The Tax Cuts and Jobs Act, simplified

By Michael Marmel

Since the Tax Cuts and Jobs act was passed last year, there have been dozens of books and hundreds of seminars about it, to help people wrap their minds around the new laws. Almost nothing remains the same. However, that does not mean that it is complicated – it is just new, and in due time, it will be the new normal. Most of the changes are beneficial, but some are not, and we will endeavor to make all of them seem clear and simple.

The new 1040 tax form – the most visible change is that the new tax form has been changed from a 2-page document into a series of postcards. This may seem confusing, so be sure to ask your accountant to provide you with a “1040 reconciliation form.” This form essentially replicates the old look of the 1040, so one can avoid adjusting to the new, more confusing look.

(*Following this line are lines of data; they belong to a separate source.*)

NAD(+) biosynthesis in Cohnella cholangitidis

Class: Cofactor biosynthesis. Proteins placed by automatic annotation (unreviewed entries).

Sub-pathway: iminoaspartate from L-aspartate (oxidase route)
Step 1 of 1: L-aspartate oxidase (EC 1.4.3.16). Genes: nadB (FPL14_14475, A0A7G5BZ83)
  L-aspartate + O2 = iminosuccinate + H2O2 [RHEA:25876]

Sub-pathway: nicotinate D-ribonucleotide from nicotinate
Step 1 of 1: nicotinate phosphoribosyltransferase (EC 6.3.4.21). Genes: FPL14_25220 (A0A7G5C4G6)
  5-phospho-alpha-D-ribose 1-diphosphate + nicotinate + ATP + H2O = nicotinate beta-D-ribonucleotide + ADP + phosphate + diphosphate [RHEA:36163]

Sub-pathway: quinolinate from iminoaspartate
Step 1 of 1: quinolinate synthase (EC 2.5.1.72). Genes: nadA (FPL14_14470, A0A7G5BZ82)
  iminosuccinate + dihydroxyacetone phosphate = quinolinate + phosphate + 2 H2O + H(+) [RHEA:25888]

Sub-pathway: nicotinate D-ribonucleotide from quinolinate
Step 1 of 1: nicotinate-nucleotide diphosphorylase (carboxylating) (EC 2.4.2.19). Genes: nadC (FPL14_14480, A0A7G5BZ84)
  nicotinate beta-D-ribonucleotide + CO2 + diphosphate = quinolinate + 5-phospho-alpha-D-ribose 1-diphosphate + 2 H(+) [RHEA:12733]

Sub-pathway: deamido-NAD(+) from nicotinate D-ribonucleotide
Step 1 of 1: nicotinate-nucleotide adenylyltransferase (EC 2.7.7.18). Genes: nadD (FPL14_04320, A0A7G5BU84)
  nicotinate beta-D-ribonucleotide + ATP + H(+) = deamido-NAD(+) + diphosphate [RHEA:22860]

Sub-pathway: NAD(+) from deamido-NAD(+) (ammonia route)
Step 1 of 1: NAD(+) synthase (EC 6.3.1.5). Genes: nadE (FPL14_09610, A0A7G5BWT6)
  deamido-NAD(+) + NH4(+) + ATP = AMP + diphosphate + NAD(+) + H(+) [RHEA:21188]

Itemized deductions –all those years of savings charity and medical receipts for tax time will be over for most Americans. The standard deduction is 12,000 for Singles, and 24,000 for married people. That means that unless the combination of medical expenses, charity, real estate tax, mortgage interest and state tax paid (up to 10,000) is greater than those amounts, the standard deduction will apply. Real estate tax, though, is still deductible for state tax purposes. Additionally, many itemized deductions have been disallowed, such as moving expenses, tax preparation, work-related travel, home office expense, and the cost of a bank lockbox. Interest paid on home equity loans is only deductible if it was used for home improvement.

Rental Properties – a tax loophole available only for the 2018 tax year is the section 199A Safe Harbor deduction. This deduction applies to anyone who spend more than 250 hours working in their rental property. From 2019 and onwards, the 250 hours must be documented, but for 2018, no documentation is necessary to claim the deduction.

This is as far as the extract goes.